The rat god, Skysk, jeered Kasin's decision. “Your foolishness is as boundless as your power. Your followers and mine have been locked in struggle for countless generations with no clear victor having yet been decided. This could not be the case without you, their progenitor and spiritual guide, being a worthy adversary."
"You have not grown tired of this game?"
"No, of course not. The game is of our creation. If it grows stale, then it is up to us to alter its course."
"Maybe you should imagine I'm doing just that."
"I imagine that you are conceding defeat. I thought that our feathered friend, Phaethin, would be the first to retreat; or maybe Jhorus, your feeble-minded, canine nemesis. I suppose the sheer number of enemies has gotten the better of your indomitable will."
"Suppose what you will. But know that we could be providing our people with a better world, with the means to better it themselves. They could learn to create things of which not even we have dreamt."
"Nonsense. We are gods, and they our creations. Their creativity and ingenuity are bound by the limits we set."

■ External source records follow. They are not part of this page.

AGORA2 Ruminococcaceae nov ERR1022449: Peptide metabolism
Organism: Ruminococcaceae nov ERR1022449
18 reactions and 3 genes.

1. Hydrolysis of L-alanyl-L-aspartate (ALAASP1c), EC 3.4.11.23
   L-alanyl-L-aspartate + Water ⇌ L-alanine + L-aspartate  (cytosol)
   Genes: ERR1022449.contigs.RAST.CDS.2212 or ERR1022449.contigs.RAST.CDS.2340 or ERR1022449.contigs.RAST.CDS.698
   MetaNetX MNXR63966

2. Hydrolysis of L-alanyl-L-glutamine (ALAGLN1c), EC 3.4.11.23
   L-alanyl-L-glutamine + Water ⇌ L-alanine + L-glutamine  (cytosol)
   Genes: ERR1022449.contigs.RAST.CDS.2212 or ERR1022449.contigs.RAST.CDS.2340 or ERR1022449.contigs.RAST.CDS.698
   MetaNetX MNXR63967

3. Hydrolysis of L-alanyl-L-glutamate (ALAGLU1c), EC 3.4.11.23
   L-alanyl-L-glutamate + Water ⇌ L-alanine + L-glutamate  (cytosol)
   Genes: ERR1022449.contigs.RAST.CDS.2212 or ERR1022449.contigs.RAST.CDS.2340 or ERR1022449.contigs.RAST.CDS.698
   MetaNetX MNXR46338

4. Hydrolysis of L-alanylglycine (ALAGLY1c), EC 3.4.11.23
   L-alanylglycine + Water ⇌ L-alanine + Glycine  (cytosol)
   Genes: ERR1022449.contigs.RAST.CDS.2212 or ERR1022449.contigs.RAST.CDS.2340 or ERR1022449.contigs.RAST.CDS.698
   MetaNetX MNXR63968

5. Hydrolysis of L-alanyl-L-histidine (ALAHIS1c), EC 3.4.11.23
   L-alanyl-L-histidine + Water ⇌ L-alanine + L-histidine  (cytosol)
   Genes: ERR1022449.contigs.RAST.CDS.2212 or ERR1022449.contigs.RAST.CDS.2340 or ERR1022449.contigs.RAST.CDS.698
   MetaNetX MNXR63969

6. Hydrolysis of L-alanyl-L-leucine (ALALEU1c), EC 3.4.11.23
   L-alanyl-L-leucine + Water ⇌ L-alanine + L-leucine  (cytosol)
   Genes: ERR1022449.contigs.RAST.CDS.2212 or ERR1022449.contigs.RAST.CDS.2340 or ERR1022449.contigs.RAST.CDS.698
   MetaNetX MNXR14387

7. Hydrolysis of L-alanyl-L-threonine (ALATHR1c), EC 3.4.11.23
   L-alanyl-L-threonine + Water ⇌ L-alanine + L-threonine  (cytosol)
   Genes: ERR1022449.contigs.RAST.CDS.2212 or ERR1022449.contigs.RAST.CDS.2340 or ERR1022449.contigs.RAST.CDS.698
   MetaNetX MNXR80879

8. Hydrolysis of L-methionyl-L-alanine (METALA1c), EC 3.4.11.23
   Water + L-methionyl-L-alanine ⇌ L-alanine + L-methionine  (cytosol)
   Genes: ERR1022449.contigs.RAST.CDS.2212 or ERR1022449.contigs.RAST.CDS.2340 or ERR1022449.contigs.RAST.CDS.698
   MetaNetX MNXR80876

9. Hydrolysis of Glycyl-L-methionine (GLYMET1c), EC 3.4.11.23
   Glycyl-L-methionine + Water ⇌ Glycine + L-methionine  (cytosol)
   Genes: ERR1022449.contigs.RAST.CDS.2212 or ERR1022449.contigs.RAST.CDS.2340 or ERR1022449.contigs.RAST.CDS.698
   MetaNetX MNXR63965

10. Hydrolysis of Glycyl-L-asparagine (GLYASN1c), EC 3.4.11.23
   Glycyl-L-asparagine + Water ⇌ L-asparagine + Glycine  (cytosol)
   Genes: ERR1022449.contigs.RAST.CDS.2212 or ERR1022449.contigs.RAST.CDS.2340 or ERR1022449.contigs.RAST.CDS.698
   MetaNetX MNXR63971

11. Hydrolysis of Glycyl-L-aspartate (GLYASP1c), EC 3.4.11.23
   Glycyl-L-aspartate + Water ⇌ L-aspartate + Glycine  (cytosol)
   Genes: ERR1022449.contigs.RAST.CDS.2212 or ERR1022449.contigs.RAST.CDS.2340 or ERR1022449.contigs.RAST.CDS.698
   MetaNetX MNXR63975

12. Hydrolysis of Glycyl-L-glutamine (GLYGLN1c), EC 3.4.11.23
   Glycyl-L-glutamine + Water ⇌ L-glutamine + Glycine  (cytosol)
   Genes: ERR1022449.contigs.RAST.CDS.2212 or ERR1022449.contigs.RAST.CDS.2340 or ERR1022449.contigs.RAST.CDS.698
   MetaNetX MNXR63972

13. Hydrolysis of Glycyl-L-glutamate (GLYGLU1c), EC 3.4.11.23
   Glycyl-L-glutamate + Water ⇌ L-glutamate + Glycine  (cytosol)
   Genes: ERR1022449.contigs.RAST.CDS.2212 or ERR1022449.contigs.RAST.CDS.2340 or ERR1022449.contigs.RAST.CDS.698
   MetaNetX MNXR63973

14. Hydrolysis of Glycylleucine (GLYLEUHYDROc), EC 3.4.11.2
   Glycylleucine + Water ⇌ Glycine + L-leucine  (cytosol)
   Genes: ERR1022449.contigs.RAST.CDS.2212 or ERR1022449.contigs.RAST.CDS.2340 or ERR1022449.contigs.RAST.CDS.698
   MetaNetX MNXR100349

15. Hydrolysis of Glycylphenylalanine (GLYPHEHYc), EC 3.4.11.2
   Glycylphenylalanine + Water ⇌ Glycine + L-phenylalanine  (cytosol)
   Genes: ERR1022449.contigs.RAST.CDS.2212 or ERR1022449.contigs.RAST.CDS.2340 or ERR1022449.contigs.RAST.CDS.698
   MetaNetX MNXR100357

16. Hydrolysis of Prolylglycine (GLYPROPRO1c), EC 3.4.13.18
   Glycylproline + Water ⇌ Glycine + L-proline  (cytosol)
   Genes: ERR1022449.contigs.RAST.CDS.2212 or ERR1022449.contigs.RAST.CDS.2340 or ERR1022449.contigs.RAST.CDS.698
   MetaNetX MNXR100360

17. Hydrolysis of Glycyl-L-tyrosine (GLYTYR1c), EC 3.4.11.23
   Glycyl-L-tyrosine + Water ⇌ Glycine + L-tyrosine  (cytosol)
   Genes: ERR1022449.contigs.RAST.CDS.2212 or ERR1022449.contigs.RAST.CDS.2340 or ERR1022449.contigs.RAST.CDS.698
   MetaNetX MNXR29607

18. Gly-Cys aminopeptidase (AMPTASEGC)
   Gly-Cys + Water → L-cysteine + Glycine  (cytosol)
   Genes: ERR1022449.contigs.RAST.CDS.2212 or ERR1022449.contigs.RAST.CDS.2340 or ERR1022449.contigs.RAST.CDS.698
   MetaNetX MNXR29604
One subsystem of AGORA2 Blautia torques ERR1022404, a genome-scale metabolic model of Blautia torques ERR1022404, version 2.01: 18 reactions and 33 genes.

1. S-adenosylhomocysteine nucleosidase reversible, EC 3.2.2.9
   S-Adenosyl-L-homocysteine + H2O <=> Adenine + S-Ribosyl-L-homocysteine  (cytosol)
   Genes: (ERR1022404.contigs.RAST.CDS.5833 or ERR1022404.contigs.RAST.CDS.5845 or ERR1022404.contigs.RAST.CDS.1621) and (ERR1022404.contigs.RAST.CDS.5833 or ERR1022404.contigs.RAST.CDS.1621 or ERR1022404.contigs.RAST.CDS.5845)

2. S-ribosylhomocysteine cleavage enzyme, EC 4.4.1.21
   S-Ribosyl-L-homocysteine => 4,5-dihydroxy-2,3-pentanedione + L-homocysteine  (cytosol)
   Genes: ERR1022404.contigs.RAST.CDS.5555 or ERR1022404.contigs.RAST.CDS.1017

3. O-Acetyl-L-homoserine acetate-lyase, EC 2.5.1.49
   O-Acetyl-L-homoserine + Reduced thioredoxin + thiosulfate(2-) <=> Acetate + H+ + L-homocysteine + Sulfite + Oxidized thioredoxin  (cytosol)
   Genes: ERR1022404.contigs.RAST.CDS.3605 or ERR1022404.contigs.RAST.CDS.4506 or ERR1022404.contigs.RAST.CDS.2602 or ERR1022404.contigs.RAST.CDS.1905

4. cysteine synthase (Thiosulfate), EC 2.5.1.47
   O-Acetyl-L-serine + Reduced thioredoxin + thiosulfate(2-) <=> Acetate + L-cysteine + H+ + Sulfite + Oxidized thioredoxin  (cytosol)
   Genes: ERR1022404.contigs.RAST.CDS.3606 or ERR1022404.contigs.RAST.CDS.2356

5. Cysteine Desulfhydrase, EC 4.4.1.1
   L-cysteine + H2O => Hydrogen sulfide + Ammonium + Pyruvate  (cytosol)
   Genes: ERR1022404.contigs.RAST.CDS.3599 or ERR1022404.contigs.RAST.CDS.2575

6. O-acetylhomoserine (thiol)-lyase, EC 2.5.1.49
   O-Acetyl-L-homoserine + Hydrogen sulfide => Acetate + H+ + L-homocysteine  (cytosol)
   Genes: ERR1022404.contigs.RAST.CDS.3605 or ERR1022404.contigs.RAST.CDS.1905 or ERR1022404.contigs.RAST.CDS.2602 or ERR1022404.contigs.RAST.CDS.4506

7. 5-MethyltetrahydrofolateL-homocysteine S-methyltransferase, EC 2.1.1.13
   5-Methyltetrahydrofolate + L-homocysteine <=> H+ + L-methionine + 5,6,7,8-Tetrahydrofolate  (cytosol)
   Genes: (ERR1022404.contigs.RAST.CDS.3962 or ERR1022404.contigs.RAST.CDS.435) or (ERR1022404.contigs.RAST.CDS.3961 or ERR1022404.contigs.RAST.CDS.436)

8. Methionine Adenosyltransferase, EC 2.5.1.6
   ATP + H2O + L-methionine => S-Adenosyl-L-methionine + phosphate + Diphosphate  (cytosol)
   Genes: ERR1022404.contigs.RAST.CDS.4993 or ERR1022404.contigs.RAST.CDS.364 or ERR1022404.contigs.RAST.CDS.4807 or ERR1022404.contigs.RAST.CDS.5466 or ERR1022404.contigs.RAST.CDS.5662

9. L-methionine-S-oxide reductase, reversible, EC 1.8.4.13, 1.8.4.14
   L-Methionine Sulfoxide + Reduced thioredoxin <=> H2O + L-methionine + Oxidized thioredoxin  (cytosol)
   Genes: ERR1022404.contigs.RAST.CDS.2969

10. cysteine synthase, EC 2.5.1.47
   O-Acetyl-L-serine + Hydrogen sulfide => Acetate + L-cysteine + H+  (cytosol)
   Genes: ERR1022404.contigs.RAST.CDS.3606 or ERR1022404.contigs.RAST.CDS.2356

11. O-Acetyl-L-homoserine succinate-lyase (adding cysteine), EC 2.5.1.48
   O-Acetyl-L-homoserine + L-cysteine => Acetate + L-cystathionine + H+  (cytosol)
   Genes: ERR1022404.contigs.RAST.CDS.3600 or ERR1022404.contigs.RAST.CDS.3603

12. cystathionine b-lyase, EC 4.4.1.8
   L-cystathionine + H2O => L-homocysteine + Ammonium + Pyruvate  (cytosol)
   Genes: ERR1022404.contigs.RAST.CDS.3599 or ERR1022404.contigs.RAST.CDS.2575

13. O-succinylhomoserine lyase reversible, EC 4.2.99.9
   L-cysteine + O-Succinyl-L-homoserine <=> L-cystathionine + H+ + Succinate  (cytosol)
   Genes: ERR1022404.contigs.RAST.CDS.3600 or ERR1022404.contigs.RAST.CDS.3603

14. O-succinylhomoserine lyase (H2S), irreversible, EC 4.2.99.9
   Hydrogen sulfide + O-Succinyl-L-homoserine => H+ + L-homocysteine + Succinate  (cytosol)
   Genes: ERR1022404.contigs.RAST.CDS.4506 or ERR1022404.contigs.RAST.CDS.2602 or ERR1022404.contigs.RAST.CDS.1905 or ERR1022404.contigs.RAST.CDS.3605

15. homoserine O-succinyltransferase, EC 2.3.1.46
   L-homoserine + Succinyl-CoA => CoA + O-Succinyl-L-homoserine  (cytosol)
   Genes: ERR1022404.contigs.RAST.CDS.1882 or ERR1022404.contigs.RAST.CDS.3874 or ERR1022404.contigs.RAST.CDS.2603

16. O-succinylhomoserine lyase (elimination)
   H2O + O-Succinyl-L-homoserine => 2-Oxobutanoate + H+ + Ammonium + Succinate  (cytosol)
   Genes: ERR1022404.contigs.RAST.CDS.3603 or ERR1022404.contigs.RAST.CDS.3600

17. Serine acetyltransferase (EC 2.3.1.30)
   Acetyl-CoA + L-serine => O-Acetyl-L-serine + CoA  (cytosol)
   Genes: ERR1022404.contigs.RAST.CDS.1164

18. L-Serine Ammonia-Lyase Ec:4.3.1.17
   L-serine => Ammonium + Pyruvate  (cytosol)
   Genes: (ERR1022404.contigs.RAST.CDS.2552 or ERR1022404.contigs.RAST.CDS.4369) and (ERR1022404.contigs.RAST.CDS.2551 or ERR1022404.contigs.RAST.CDS.4370)

Genes: ERR1022404.contigs.RAST.CDS.5833, ERR1022404.contigs.RAST.CDS.5845, ERR1022404.contigs.RAST.CDS.1621, ERR1022404.contigs.RAST.CDS.3605, ERR1022404.contigs.RAST.CDS.1905, ERR1022404.contigs.RAST.CDS.2602, ERR1022404.contigs.RAST.CDS.4506, ERR1022404.contigs.RAST.CDS.3599, ERR1022404.contigs.RAST.CDS.2575, ERR1022404.contigs.RAST.CDS.3606, ERR1022404.contigs.RAST.CDS.2356, ERR1022404.contigs.RAST.CDS.1882, ERR1022404.contigs.RAST.CDS.3874, ERR1022404.contigs.RAST.CDS.2603, ERR1022404.contigs.RAST.CDS.4993, ERR1022404.contigs.RAST.CDS.364, ERR1022404.contigs.RAST.CDS.4807, ERR1022404.contigs.RAST.CDS.5466, ERR1022404.contigs.RAST.CDS.5662, ERR1022404.contigs.RAST.CDS.3600, ERR1022404.contigs.RAST.CDS.3603, ERR1022404.contigs.RAST.CDS.2969, ERR1022404.contigs.RAST.CDS.3962, ERR1022404.contigs.RAST.CDS.435, ERR1022404.contigs.RAST.CDS.3961, ERR1022404.contigs.RAST.CDS.436, ERR1022404.contigs.RAST.CDS.5555, ERR1022404.contigs.RAST.CDS.1017, ERR1022404.contigs.RAST.CDS.1164, ERR1022404.contigs.RAST.CDS.2552, ERR1022404.contigs.RAST.CDS.4369, ERR1022404.contigs.RAST.CDS.2551, ERR1022404.contigs.RAST.CDS.4370

Subsystem: Methionine and cysteine metabolism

"That is exactly my point, Skysk. Unlike the rest of you, I have faith in our creations and their ability to evolve to points that will make us obsolete."
"What a frightening bout of insanity, cat."
Kasin went through with his plan amid a hailstorm of objections, snickers, and sneers. Yet, as the cat god's dissolution of self did not
technically violate any of the immortals’ agreements, no one could act against him without breaking the sacred laws themselves.
The ceremony was conducted with little pomp. For the gods, suicide was a simple act, far easier than an act of creation; it required only a solid decision to be made. A wide smile lit the cat god's face, his whiskers twitched with anticipation, and then he was gone.
The only one saddened by the feline god's departure was Ekinai, beautiful and stern keeper of oaths. She had loved Kasin when they were both young immortals. She had vowed to love him forever, to never harm him, to always support him. She even carved the vow into her book, in her own elegant hand. Yet, her feelings were unrequited. Kasin's rebuff was gentle and coolly logical.
"I feel as if such a relationship would somehow break the vow of non-interference, which you have kept sacred for time immemorial,” he said, his cat eyes large and sympathetic, “and that our fellow gods would see me as gaining an unfair advantage. They would suspect I was just looking to the keeper of vows to provide me with special favors in my many conflicts. You must understand my predicament."
Ekinai understood well enough that he was making an excuse, but also that there was some truth in his justification. She knew that she would live the rest of eternity alone because of her duties.
However, Ekinai also felt that the cat god had unfairly skirted the pact of non-interference with his plan to place his own essence into his mortal counterparts. Such infractions usually stood bold-faced and silver gilt in her book. But this one was gray and nearly unreadable. Besides, even if Kasin had not disintegrated into the ether, her own foolishly amorous vow prevented her from punishing him.
"Even if you do not, my love,” Ekinai said, after the cat god's disappearance, “your precious cats yet exist. The time will come when they will pay the price for the loneliness you imposed upon me."